PROBLEM = Below are entries; output exactly the lines from the one with "- GLRA1 (glycine receptor alpha 1)" to the one with "- GRIN2B (glutamate", both included, and nothing else.
···
neuromuscular process
Homo sapiens, Harmonizome dataset GO Biological Process Annotations 2015

Any process pertaining to the functions of the nervous and muscular systems of an organism. (Gene Ontology, GO_0050905)

Link: http://amigo.geneontology.org/amigo/term/GO:0050905
Set type: biological process

Genes (83):
- AARS1 (alanyl-tRNA synthetase 1)
- ABL1 (ABL proto-oncogene 1, non-receptor tyrosine kinase)
- ABL2 (ABL proto-oncogene 2, non-receptor tyrosine kinase)
- ABR (ABR activator of RhoGEF and GTPase)
- ADCY5 (adenylate cyclase 5)
- AGTPBP1 (ATP/GTP binding carboxypeptidase 1)
- ALDH1A3 (aldehyde dehydrogenase 1 family member A3)
- APLP2 (amyloid beta precursor like protein 2)
- APP (amyloid beta precursor protein)
- ATP2B2 (ATPase plasma membrane Ca2+ transporting 2)
- ATP8A2 (ATPase phospholipid transporting 8A2)
- ATXN2 (ataxin 2)
- BCR (BCR activator of RhoGEF and GTPase)
- BLOC1S4 (biogenesis of lysosomal organelles complex 1 subunit 4)
- CACNA1A (calcium voltage-gated channel subunit alpha1 A)
- CAMK2B (calcium/calmodulin dependent protein kinase II beta)
- CHRNA1 (cholinergic receptor nicotinic alpha 1 subunit)
- CHRND (cholinergic receptor nicotinic delta subunit)
- CLIC5 (CLIC family member 5)
- CLN3 (CLN3 lysosomal/endosomal transmembrane protein, battenin)
- CLN8 (CLN8 transmembrane ER and ERGIC protein)
- CNTNAP1 (contactin associated protein 1)
- DLG4 (discs large MAGUK scaffold protein 4)
- EI24 (EI24 autophagy associated transmembrane protein)
- FGF12 (fibroblast growth factor 12)
- FGF14 (fibroblast growth factor 14)
- FOXS1 (forkhead box S1)
- GAA (alpha glucosidase)
- GCH1 (GTP cyclohydrolase 1)
- GIGYF2 (GRB10 interacting GYF protein 2)
- GLRA1 (glycine receptor alpha 1)
- GLRB (glycine receptor beta)
- GM2A (ganglioside GM2 activator)
- GPR88 (G protein-coupled receptor 88)
- GRIN2A (glutamate ionotropic receptor NMDA type subunit 2A)
- GRIN2B (glutamate ionotropic receptor NMDA type subunit 2B)
- GRIN2C (glutamate ionotropic receptor NMDA type subunit 2C)
- GRIN2D (glutamate ionotropic receptor NMDA type subunit 2D)
- HERC1 (HECT and RLD domain containing E3 ubiquitin protein ligase family member 1)
- HEXB (hexosaminidase subunit beta)
- HMX3 (H6 family homeobox 3)
- HOXA1 (homeobox A1)
- HOXC10 (homeobox C10)
- HOXD10 (homeobox D10)
- IGDCC3 (immunoglobulin superfamily DCC subclass member 3)
- JPH3 (junctophilin 3)
- JPH4 (junctophilin 4)
- KCNA1 (potassium voltage-gated channel subfamily A member 1)
- MECP2 (methyl-CpG binding protein 2)
- MYH10 (myosin heavy chain 10)
- NBN (nibrin)
- NEFL (neurofilament light chain)
- NKX6-2 (NK6 homeobox 2)
- NLGN2 (neuroligin 2)
- NPAS1 (neuronal PAS domain protein 1)
- NPAS3 (neuronal PAS domain protein 3)
- NR4A3 (nuclear receptor subfamily 4 group A member 3)
- NRXN1 (neurexin 1)
- OPA3 (outer mitochondrial membrane lipid metabolism regulator OPA3)
- PAFAH1B1 (platelet activating factor acetylhydrolase 1b regulatory subunit 1)
- PDE8B (phosphodiesterase 8B)
- PENK (proenkephalin)
- PNKD (PNKD metallo-beta-lactamase domain containing)
- POMK (protein O-mannose kinase)
- POU4F2 (POU class 4 homeobox 2)
- POU4F3 (POU class 4 homeobox 3)
- PRKN (parkin RBR E3 ubiquitin protein ligase)
- PRRT2 (proline rich transmembrane protein 2)
- RAC3 (Rac family small GTPase 3)
- RBFOX1 (RNA binding fox-1 homolog 1)
- RBFOX2 (RNA binding fox-1 homolog 2)
- SCN1A (sodium voltage-gated channel alpha subunit 1)
- SCN8A (sodium voltage-gated channel alpha subunit 8)
- SHANK1 (SH3 and multiple ankyrin repeat domains 1)
- SLC1A3 (solute carrier family 1 member 3)
- SLITRK6 (SLIT and NTRK like family member 6)
- SLURP1 (secreted LY6/PLAUR domain containing 1)
- SPART (spartin)
- STRA6 (signaling receptor and transporter of retinol STRA6)
- TCF15 (transcription factor 15)
- TNR (tenascin R)
- TPP1 (tripeptidyl peptidase 1)
- UCHL1 (ubiquitin C-terminal hydrolase L1)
···
ANSWER SPACE =
- GLRA1 (glycine receptor alpha 1)
- GLRB (glycine receptor beta)
- GM2A (ganglioside GM2 activator)
- GPR88 (G protein-coupled receptor 88)
- GRIN2A (glutamate ionotropic receptor NMDA type subunit 2A)
- GRIN2B (glutamate ionotropic receptor NMDA type subunit 2B)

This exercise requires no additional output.